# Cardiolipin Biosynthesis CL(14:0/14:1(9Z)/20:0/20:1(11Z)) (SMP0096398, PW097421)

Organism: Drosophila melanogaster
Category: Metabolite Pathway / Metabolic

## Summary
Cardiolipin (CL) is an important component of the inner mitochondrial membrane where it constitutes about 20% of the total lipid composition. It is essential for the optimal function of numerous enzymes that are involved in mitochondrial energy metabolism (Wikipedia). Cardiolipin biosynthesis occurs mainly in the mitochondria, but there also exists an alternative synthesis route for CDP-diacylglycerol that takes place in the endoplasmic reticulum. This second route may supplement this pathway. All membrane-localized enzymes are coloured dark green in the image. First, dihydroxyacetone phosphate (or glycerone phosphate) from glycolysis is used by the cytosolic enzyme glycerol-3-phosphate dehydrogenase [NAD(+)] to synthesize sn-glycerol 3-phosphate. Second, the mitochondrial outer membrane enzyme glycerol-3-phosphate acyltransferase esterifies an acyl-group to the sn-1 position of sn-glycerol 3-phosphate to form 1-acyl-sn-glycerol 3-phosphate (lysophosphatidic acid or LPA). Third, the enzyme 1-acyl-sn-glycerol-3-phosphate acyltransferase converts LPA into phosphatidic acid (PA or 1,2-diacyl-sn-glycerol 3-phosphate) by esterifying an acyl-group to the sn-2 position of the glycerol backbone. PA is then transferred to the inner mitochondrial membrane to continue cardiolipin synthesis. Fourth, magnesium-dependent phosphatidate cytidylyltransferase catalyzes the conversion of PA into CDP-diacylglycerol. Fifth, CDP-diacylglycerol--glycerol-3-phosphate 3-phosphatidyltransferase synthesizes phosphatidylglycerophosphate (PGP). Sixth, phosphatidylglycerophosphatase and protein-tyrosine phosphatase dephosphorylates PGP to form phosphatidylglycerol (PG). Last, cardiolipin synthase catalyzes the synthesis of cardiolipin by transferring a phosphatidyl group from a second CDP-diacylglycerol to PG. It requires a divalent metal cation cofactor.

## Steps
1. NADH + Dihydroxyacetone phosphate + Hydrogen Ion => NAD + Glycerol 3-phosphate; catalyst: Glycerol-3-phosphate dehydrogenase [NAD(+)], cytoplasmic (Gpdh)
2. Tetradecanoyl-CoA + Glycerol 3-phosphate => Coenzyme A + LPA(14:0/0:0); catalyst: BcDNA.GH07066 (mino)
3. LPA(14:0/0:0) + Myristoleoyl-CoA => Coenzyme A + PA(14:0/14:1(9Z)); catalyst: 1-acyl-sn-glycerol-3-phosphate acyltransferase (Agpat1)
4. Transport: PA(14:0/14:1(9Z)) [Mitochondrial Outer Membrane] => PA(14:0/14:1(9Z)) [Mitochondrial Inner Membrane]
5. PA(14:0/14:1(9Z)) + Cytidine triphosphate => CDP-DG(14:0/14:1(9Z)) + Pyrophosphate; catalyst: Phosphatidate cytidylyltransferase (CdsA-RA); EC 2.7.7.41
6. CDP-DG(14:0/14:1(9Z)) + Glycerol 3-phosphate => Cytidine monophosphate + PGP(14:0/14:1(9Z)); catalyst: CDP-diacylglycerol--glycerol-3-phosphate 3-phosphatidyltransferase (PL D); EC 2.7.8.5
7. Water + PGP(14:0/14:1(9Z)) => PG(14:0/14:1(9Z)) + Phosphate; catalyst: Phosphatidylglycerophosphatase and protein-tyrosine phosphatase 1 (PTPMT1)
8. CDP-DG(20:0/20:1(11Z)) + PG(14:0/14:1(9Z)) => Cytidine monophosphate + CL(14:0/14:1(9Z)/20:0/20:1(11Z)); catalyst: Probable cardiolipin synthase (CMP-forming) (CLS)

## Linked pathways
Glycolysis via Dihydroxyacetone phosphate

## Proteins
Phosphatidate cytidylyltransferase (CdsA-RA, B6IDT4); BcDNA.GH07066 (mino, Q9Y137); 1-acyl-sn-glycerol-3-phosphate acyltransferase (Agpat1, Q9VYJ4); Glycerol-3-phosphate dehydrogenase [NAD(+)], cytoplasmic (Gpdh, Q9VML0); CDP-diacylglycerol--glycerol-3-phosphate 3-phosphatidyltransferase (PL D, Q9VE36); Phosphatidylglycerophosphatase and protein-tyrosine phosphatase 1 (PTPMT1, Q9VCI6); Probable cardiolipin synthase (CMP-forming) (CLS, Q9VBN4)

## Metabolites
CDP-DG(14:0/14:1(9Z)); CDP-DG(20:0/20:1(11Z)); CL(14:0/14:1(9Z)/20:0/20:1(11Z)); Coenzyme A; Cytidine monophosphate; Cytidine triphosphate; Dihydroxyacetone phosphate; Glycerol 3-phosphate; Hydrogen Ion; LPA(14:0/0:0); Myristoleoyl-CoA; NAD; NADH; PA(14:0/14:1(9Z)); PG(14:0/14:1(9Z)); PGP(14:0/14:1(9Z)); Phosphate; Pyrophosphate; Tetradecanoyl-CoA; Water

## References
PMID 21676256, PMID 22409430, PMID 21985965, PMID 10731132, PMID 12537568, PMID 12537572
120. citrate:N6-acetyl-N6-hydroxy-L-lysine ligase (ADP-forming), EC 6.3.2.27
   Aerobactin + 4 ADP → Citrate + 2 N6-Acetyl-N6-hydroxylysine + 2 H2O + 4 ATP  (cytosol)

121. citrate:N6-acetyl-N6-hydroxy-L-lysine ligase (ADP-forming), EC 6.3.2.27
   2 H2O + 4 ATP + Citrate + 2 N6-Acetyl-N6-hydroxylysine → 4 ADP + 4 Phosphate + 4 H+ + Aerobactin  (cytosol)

§ §

Give the complete listing again, exactly as it appears above.

# Cardiolipin Biosynthesis CL(14:0/14:1(9Z)/20:0/20:1(11Z)) (SMP0096398, PW097421)

Organism: Drosophila melanogaster
Category: Metabolite Pathway / Metabolic

## Summary
Cardiolipin (CL) is an important component of the inner mitochondrial membrane where it constitutes about 20% of the total lipid composition. It is essential for the optimal function of numerous enzymes that are involved in mitochondrial energy metabolism (Wikipedia). Cardiolipin biosynthesis occurs mainly in the mitochondria, but there also exists an alternative synthesis route for CDP-diacylglycerol that takes place in the endoplasmic reticulum. This second route may supplement this pathway. All membrane-localized enzymes are coloured dark green in the image. First, dihydroxyacetone phosphate (or glycerone phosphate) from glycolysis is used by the cytosolic enzyme glycerol-3-phosphate dehydrogenase [NAD(+)] to synthesize sn-glycerol 3-phosphate. Second, the mitochondrial outer membrane enzyme glycerol-3-phosphate acyltransferase esterifies an acyl-group to the sn-1 position of sn-glycerol 3-phosphate to form 1-acyl-sn-glycerol 3-phosphate (lysophosphatidic acid or LPA). Third, the enzyme 1-acyl-sn-glycerol-3-phosphate acyltransferase converts LPA into phosphatidic acid (PA or 1,2-diacyl-sn-glycerol 3-phosphate) by esterifying an acyl-group to the sn-2 position of the glycerol backbone. PA is then transferred to the inner mitochondrial membrane to continue cardiolipin synthesis. Fourth, magnesium-dependent phosphatidate cytidylyltransferase catalyzes the conversion of PA into CDP-diacylglycerol. Fifth, CDP-diacylglycerol--glycerol-3-phosphate 3-phosphatidyltransferase synthesizes phosphatidylglycerophosphate (PGP). Sixth, phosphatidylglycerophosphatase and protein-tyrosine phosphatase dephosphorylates PGP to form phosphatidylglycerol (PG). Last, cardiolipin synthase catalyzes the synthesis of cardiolipin by transferring a phosphatidyl group from a second CDP-diacylglycerol to PG. It requires a divalent metal cation cofactor.

## Steps
1. NADH + Dihydroxyacetone phosphate + Hydrogen Ion => NAD + Glycerol 3-phosphate; catalyst: Glycerol-3-phosphate dehydrogenase [NAD(+)], cytoplasmic (Gpdh)
2. Tetradecanoyl-CoA + Glycerol 3-phosphate => Coenzyme A + LPA(14:0/0:0); catalyst: BcDNA.GH07066 (mino)
3. LPA(14:0/0:0) + Myristoleoyl-CoA => Coenzyme A + PA(14:0/14:1(9Z)); catalyst: 1-acyl-sn-glycerol-3-phosphate acyltransferase (Agpat1)
4. Transport: PA(14:0/14:1(9Z)) [Mitochondrial Outer Membrane] => PA(14:0/14:1(9Z)) [Mitochondrial Inner Membrane]
5. PA(14:0/14:1(9Z)) + Cytidine triphosphate => CDP-DG(14:0/14:1(9Z)) + Pyrophosphate; catalyst: Phosphatidate cytidylyltransferase (CdsA-RA); EC 2.7.7.41
6. CDP-DG(14:0/14:1(9Z)) + Glycerol 3-phosphate => Cytidine monophosphate + PGP(14:0/14:1(9Z)); catalyst: CDP-diacylglycerol--glycerol-3-phosphate 3-phosphatidyltransferase (PL D); EC 2.7.8.5
7. Water + PGP(14:0/14:1(9Z)) => PG(14:0/14:1(9Z)) + Phosphate; catalyst: Phosphatidylglycerophosphatase and protein-tyrosine phosphatase 1 (PTPMT1)
8. CDP-DG(20:0/20:1(11Z)) + PG(14:0/14:1(9Z)) => Cytidine monophosphate + CL(14:0/14:1(9Z)/20:0/20:1(11Z)); catalyst: Probable cardiolipin synthase (CMP-forming) (CLS)

## Linked pathways
Glycolysis via Dihydroxyacetone phosphate

## Proteins
Phosphatidate cytidylyltransferase (CdsA-RA, B6IDT4); BcDNA.GH07066 (mino, Q9Y137); 1-acyl-sn-glycerol-3-phosphate acyltransferase (Agpat1, Q9VYJ4); Glycerol-3-phosphate dehydrogenase [NAD(+)], cytoplasmic (Gpdh, Q9VML0); CDP-diacylglycerol--glycerol-3-phosphate 3-phosphatidyltransferase (PL D, Q9VE36); Phosphatidylglycerophosphatase and protein-tyrosine phosphatase 1 (PTPMT1, Q9VCI6); Probable cardiolipin synthase (CMP-forming) (CLS, Q9VBN4)

## Metabolites
CDP-DG(14:0/14:1(9Z)); CDP-DG(20:0/20:1(11Z)); CL(14:0/14:1(9Z)/20:0/20:1(11Z)); Coenzyme A; Cytidine monophosphate; Cytidine triphosphate; Dihydroxyacetone phosphate; Glycerol 3-phosphate; Hydrogen Ion; LPA(14:0/0:0); Myristoleoyl-CoA; NAD; NADH; PA(14:0/14:1(9Z)); PG(14:0/14:1(9Z)); PGP(14:0/14:1(9Z)); Phosphate; Pyrophosphate; Tetradecanoyl-CoA; Water

## References
PMID 21676256, PMID 22409430, PMID 21985965, PMID 10731132, PMID 12537568, PMID 12537572
120. citrate:N6-acetyl-N6-hydroxy-L-lysine ligase (ADP-forming), EC 6.3.2.27
   Aerobactin + 4 ADP → Citrate + 2 N6-Acetyl-N6-hydroxylysine + 2 H2O + 4 ATP  (cytosol)

121. citrate:N6-acetyl-N6-hydroxy-L-lysine ligase (ADP-forming), EC 6.3.2.27
   2 H2O + 4 ATP + Citrate + 2 N6-Acetyl-N6-hydroxylysine → 4 ADP + 4 Phosphate + 4 H+ + Aerobactin  (cytosol)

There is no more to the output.